#### Problem statement
Beginning with the line that holds "H2O + Phosphoenolpyruvate", please retype each line through the end of the listing below, both ends included, and nothing more.
»»
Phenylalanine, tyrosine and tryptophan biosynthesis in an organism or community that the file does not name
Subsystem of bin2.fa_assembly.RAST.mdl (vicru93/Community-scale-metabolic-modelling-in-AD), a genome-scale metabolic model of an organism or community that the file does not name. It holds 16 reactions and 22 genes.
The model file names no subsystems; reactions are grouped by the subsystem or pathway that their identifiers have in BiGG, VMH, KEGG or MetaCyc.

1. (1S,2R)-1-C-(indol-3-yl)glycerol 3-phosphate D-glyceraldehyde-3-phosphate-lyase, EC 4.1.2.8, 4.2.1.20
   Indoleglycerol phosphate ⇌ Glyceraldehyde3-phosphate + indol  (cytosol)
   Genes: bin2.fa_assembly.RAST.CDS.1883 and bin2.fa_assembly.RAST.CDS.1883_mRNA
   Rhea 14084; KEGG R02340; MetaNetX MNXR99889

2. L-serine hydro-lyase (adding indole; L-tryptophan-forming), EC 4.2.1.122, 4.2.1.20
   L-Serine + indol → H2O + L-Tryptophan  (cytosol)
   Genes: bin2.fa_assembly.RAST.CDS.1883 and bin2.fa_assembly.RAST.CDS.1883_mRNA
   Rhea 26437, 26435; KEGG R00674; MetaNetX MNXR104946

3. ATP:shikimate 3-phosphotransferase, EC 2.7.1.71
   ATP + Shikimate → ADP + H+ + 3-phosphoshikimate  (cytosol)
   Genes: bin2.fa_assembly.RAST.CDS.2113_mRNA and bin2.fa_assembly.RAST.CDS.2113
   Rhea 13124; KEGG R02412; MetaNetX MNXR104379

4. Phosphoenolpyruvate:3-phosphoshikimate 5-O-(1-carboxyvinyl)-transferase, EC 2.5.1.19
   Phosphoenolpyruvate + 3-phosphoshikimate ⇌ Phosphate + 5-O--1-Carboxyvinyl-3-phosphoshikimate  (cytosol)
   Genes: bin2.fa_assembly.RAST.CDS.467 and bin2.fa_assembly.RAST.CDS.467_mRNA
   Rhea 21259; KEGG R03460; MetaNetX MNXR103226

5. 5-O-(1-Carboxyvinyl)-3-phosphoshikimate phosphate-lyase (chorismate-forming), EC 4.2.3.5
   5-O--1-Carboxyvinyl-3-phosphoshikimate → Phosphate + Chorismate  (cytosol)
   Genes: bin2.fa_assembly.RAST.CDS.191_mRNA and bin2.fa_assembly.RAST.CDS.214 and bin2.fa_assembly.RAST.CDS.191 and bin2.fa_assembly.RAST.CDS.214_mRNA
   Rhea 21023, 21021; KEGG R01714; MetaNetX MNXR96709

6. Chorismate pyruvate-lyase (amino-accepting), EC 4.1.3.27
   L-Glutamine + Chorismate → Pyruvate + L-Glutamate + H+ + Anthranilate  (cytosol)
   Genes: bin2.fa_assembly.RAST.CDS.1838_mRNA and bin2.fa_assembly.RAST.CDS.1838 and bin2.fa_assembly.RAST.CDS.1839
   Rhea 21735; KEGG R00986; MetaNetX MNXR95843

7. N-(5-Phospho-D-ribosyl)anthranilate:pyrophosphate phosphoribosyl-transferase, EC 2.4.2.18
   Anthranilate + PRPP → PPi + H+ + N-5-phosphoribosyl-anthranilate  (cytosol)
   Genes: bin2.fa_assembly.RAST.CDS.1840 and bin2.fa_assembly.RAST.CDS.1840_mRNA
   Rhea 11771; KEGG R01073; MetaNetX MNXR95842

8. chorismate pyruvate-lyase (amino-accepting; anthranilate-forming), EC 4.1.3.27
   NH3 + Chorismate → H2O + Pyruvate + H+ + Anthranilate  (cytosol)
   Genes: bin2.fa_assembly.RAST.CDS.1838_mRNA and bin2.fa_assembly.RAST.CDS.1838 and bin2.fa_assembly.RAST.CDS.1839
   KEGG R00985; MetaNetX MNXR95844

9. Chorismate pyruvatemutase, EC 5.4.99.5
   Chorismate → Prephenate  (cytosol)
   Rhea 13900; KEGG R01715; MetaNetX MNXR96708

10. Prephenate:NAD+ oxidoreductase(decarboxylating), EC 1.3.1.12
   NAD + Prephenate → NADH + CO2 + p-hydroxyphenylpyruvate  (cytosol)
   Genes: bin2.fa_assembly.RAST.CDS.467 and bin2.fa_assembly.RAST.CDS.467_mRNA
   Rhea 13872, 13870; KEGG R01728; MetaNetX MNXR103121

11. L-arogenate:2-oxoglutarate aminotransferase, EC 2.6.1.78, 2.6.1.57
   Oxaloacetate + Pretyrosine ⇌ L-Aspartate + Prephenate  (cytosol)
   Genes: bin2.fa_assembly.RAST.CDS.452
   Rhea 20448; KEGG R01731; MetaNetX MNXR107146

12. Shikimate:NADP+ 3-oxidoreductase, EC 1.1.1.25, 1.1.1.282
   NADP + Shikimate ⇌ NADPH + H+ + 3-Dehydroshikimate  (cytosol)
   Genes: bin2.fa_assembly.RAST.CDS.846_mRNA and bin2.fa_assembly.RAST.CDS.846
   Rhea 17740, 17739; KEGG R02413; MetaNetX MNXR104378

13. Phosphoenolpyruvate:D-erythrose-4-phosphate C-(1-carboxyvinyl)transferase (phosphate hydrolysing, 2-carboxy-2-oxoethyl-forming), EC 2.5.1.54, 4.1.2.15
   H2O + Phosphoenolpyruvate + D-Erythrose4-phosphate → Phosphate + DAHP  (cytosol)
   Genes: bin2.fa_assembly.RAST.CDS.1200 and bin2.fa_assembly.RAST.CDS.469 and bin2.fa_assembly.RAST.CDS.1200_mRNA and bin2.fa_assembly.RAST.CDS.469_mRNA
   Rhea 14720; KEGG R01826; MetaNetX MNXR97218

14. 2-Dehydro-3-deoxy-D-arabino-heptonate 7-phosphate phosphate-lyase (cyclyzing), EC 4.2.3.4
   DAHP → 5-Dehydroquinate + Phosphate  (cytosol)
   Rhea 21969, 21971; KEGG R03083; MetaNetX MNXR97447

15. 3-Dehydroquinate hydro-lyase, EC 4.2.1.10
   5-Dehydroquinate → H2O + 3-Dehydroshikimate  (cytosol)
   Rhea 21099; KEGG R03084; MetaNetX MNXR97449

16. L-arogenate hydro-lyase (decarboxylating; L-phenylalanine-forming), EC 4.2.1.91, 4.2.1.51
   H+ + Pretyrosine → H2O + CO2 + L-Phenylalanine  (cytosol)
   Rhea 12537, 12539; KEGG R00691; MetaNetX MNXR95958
««
#### The answer
   H2O + Phosphoenolpyruvate + D-Erythrose4-phosphate → Phosphate + DAHP  (cytosol)
   Genes: bin2.fa_assembly.RAST.CDS.1200 and bin2.fa_assembly.RAST.CDS.469 and bin2.fa_assembly.RAST.CDS.1200_mRNA and bin2.fa_assembly.RAST.CDS.469_mRNA
   Rhea 14720; KEGG R01826; MetaNetX MNXR97218

14. 2-Dehydro-3-deoxy-D-arabino-heptonate 7-phosphate phosphate-lyase (cyclyzing), EC 4.2.3.4
   DAHP → 5-Dehydroquinate + Phosphate  (cytosol)
   Rhea 21969, 21971; KEGG R03083; MetaNetX MNXR97447

15. 3-Dehydroquinate hydro-lyase, EC 4.2.1.10
   5-Dehydroquinate → H2O + 3-Dehydroshikimate  (cytosol)
   Rhea 21099; KEGG R03084; MetaNetX MNXR97449

16. L-arogenate hydro-lyase (decarboxylating; L-phenylalanine-forming), EC 4.2.1.91, 4.2.1.51
   H+ + Pretyrosine → H2O + CO2 + L-Phenylalanine  (cytosol)
   Rhea 12537, 12539; KEGG R00691; MetaNetX MNXR95958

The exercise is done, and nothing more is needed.